Work task: Transcribe every record exactly, omitting none.

Information:

One subsystem of Path2Models BMID000000142354, a genome-scale metabolic model of Bacillus thuringiensis Bt407: 12 reactions and 12 genes.
The model assigns no subsystems; reactions are grouped by the KEGG pathway of their KEGG reaction. Arrows are two-way because the pipeline did not curate directions.

reaction | equation | compartment | EC | gene rule | PMID
alpha-D-Glucose 1-phosphate 1,6-phosphomutase | alpha-D-glucose 6-phosphate(2-) <-> alpha-D-glucose 1-phosphate(2-) | intracellular | 5.4.2.10, 5.4.2.2, 5.4.2.5, 5.4.2.6, 5.4.2.8 | BTB_c50830 | -
UTP:alpha-D-glucose-1-phosphate uridylyltransferase | H(+) + diphosphate(3-) + UDP-D-glucose(2-) <-> H(+) + UTP (3-) + alpha-D-glucose 1-phosphate(2-) | intracellular | 2.7.7.9 | BTB_c50820 or BTB_c54760 | -
UTP:D-Tagatose 6-phosphate 1-phosphotransferase | 2 H(+) + D-tagatose 1,6-bisphosphate + UDP <-> UTP (3-) + D-tagatofuranose 6-phosphate(2-) | intracellular | 2.7.1.11 | BTB_c47510 | -
ATP:D-tagatose-6-phosphate 1-phosphotransferase | H(+) + D-tagatose 1,6-bisphosphate + ADP <-> ATP + D-tagatofuranose 6-phosphate(2-) | intracellular | 2.7.1.11, 2.7.1.144, 2.7.1.145, 2.7.1.56 | BTB_c47510 | -
CTP:D-Tagatose 6-phosphate 1-phosphotransferase | 2 H(+) + D-tagatose 1,6-bisphosphate + CDP <-> CTP(3-) + D-tagatofuranose 6-phosphate(2-) | intracellular | 2.7.1.11 | BTB_c47510 | -
ITP:D-Tagatose 6-phosphate 1-phosphotransferase | 2 H(+) + D-tagatose 1,6-bisphosphate + IDP <-> ITP(3-) + D-tagatofuranose 6-phosphate(2-) | intracellular | 2.7.1.11 | BTB_c47510 | -
ATP:alpha-D-glucose 6-phosphotransferase | H(+) + alpha-D-glucose 6-phosphate(2-) + ADP <-> ATP + alpha-D-glucose | intracellular | 2.7.1.1, 2.7.1.2 | BTB_c44060 | -
alpha-D-Glucose 6-phosphate phosphohydrolase | H2O + alpha-D-glucose 6-phosphate(2-) <-> phosphate + alpha-D-glucose | intracellular | 3.1.3.9 | BTB_c44060 | -
Stachyose fructohydrolase | stachyose + H2O <-> beta-D-fructofuranose + manninotriose | intracellular | 3.2.1.26 | BTB_c08430 | -
sucrose glucohydrolase | sucrose + H2O <-> beta-D-fructofuranose + D-glucopyranose | intracellular | 3.2.1.10, 3.2.1.20, 3.2.1.26, 3.2.1.48 | BTB_c04290 or BTB_c41490 | -
Raffinose fructohydrolase | H2O + raffinose <-> melibiose + beta-D-fructofuranose | intracellular | 3.2.1.26 | BTB_c08430 | -
UDP-glucose 4-epimerase | UDP-D-glucose(2-) <-> UDP-alpha-D-galactose | intracellular | 5.1.3.2 | BTB_c03260 or BTB_c05030 or BTB_c54620 or BTB_c56490 | -

Subsystem: Galactose metabolism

Result:
One subsystem of Path2Models BMID000000142354, a genome-scale metabolic model of Bacillus thuringiensis Bt407: 12 reactions and 12 genes.
The model assigns no subsystems; reactions are grouped by the KEGG pathway of their KEGG reaction. Arrows are two-way because the pipeline did not curate directions.

reaction | equation | compartment | EC | gene rule | PMID
alpha-D-Glucose 1-phosphate 1,6-phosphomutase | alpha-D-glucose 6-phosphate(2-) <-> alpha-D-glucose 1-phosphate(2-) | intracellular | 5.4.2.10, 5.4.2.2, 5.4.2.5, 5.4.2.6, 5.4.2.8 | BTB_c50830 | -
UTP:alpha-D-glucose-1-phosphate uridylyltransferase | H(+) + diphosphate(3-) + UDP-D-glucose(2-) <-> H(+) + UTP (3-) + alpha-D-glucose 1-phosphate(2-) | intracellular | 2.7.7.9 | BTB_c50820 or BTB_c54760 | -
UTP:D-Tagatose 6-phosphate 1-phosphotransferase | 2 H(+) + D-tagatose 1,6-bisphosphate + UDP <-> UTP (3-) + D-tagatofuranose 6-phosphate(2-) | intracellular | 2.7.1.11 | BTB_c47510 | -
ATP:D-tagatose-6-phosphate 1-phosphotransferase | H(+) + D-tagatose 1,6-bisphosphate + ADP <-> ATP + D-tagatofuranose 6-phosphate(2-) | intracellular | 2.7.1.11, 2.7.1.144, 2.7.1.145, 2.7.1.56 | BTB_c47510 | -
CTP:D-Tagatose 6-phosphate 1-phosphotransferase | 2 H(+) + D-tagatose 1,6-bisphosphate + CDP <-> CTP(3-) + D-tagatofuranose 6-phosphate(2-) | intracellular | 2.7.1.11 | BTB_c47510 | -
ITP:D-Tagatose 6-phosphate 1-phosphotransferase | 2 H(+) + D-tagatose 1,6-bisphosphate + IDP <-> ITP(3-) + D-tagatofuranose 6-phosphate(2-) | intracellular | 2.7.1.11 | BTB_c47510 | -
ATP:alpha-D-glucose 6-phosphotransferase | H(+) + alpha-D-glucose 6-phosphate(2-) + ADP <-> ATP + alpha-D-glucose | intracellular | 2.7.1.1, 2.7.1.2 | BTB_c44060 | -
alpha-D-Glucose 6-phosphate phosphohydrolase | H2O + alpha-D-glucose 6-phosphate(2-) <-> phosphate + alpha-D-glucose | intracellular | 3.1.3.9 | BTB_c44060 | -
Stachyose fructohydrolase | stachyose + H2O <-> beta-D-fructofuranose + manninotriose | intracellular | 3.2.1.26 | BTB_c08430 | -
sucrose glucohydrolase | sucrose + H2O <-> beta-D-fructofuranose + D-glucopyranose | intracellular | 3.2.1.10, 3.2.1.20, 3.2.1.26, 3.2.1.48 | BTB_c04290 or BTB_c41490 | -
Raffinose fructohydrolase | H2O + raffinose <-> melibiose + beta-D-fructofuranose | intracellular | 3.2.1.26 | BTB_c08430 | -
UDP-glucose 4-epimerase | UDP-D-glucose(2-) <-> UDP-alpha-D-galactose | intracellular | 5.1.3.2 | BTB_c03260 or BTB_c05030 or BTB_c54620 or BTB_c56490 | -

Subsystem: Galactose metabolism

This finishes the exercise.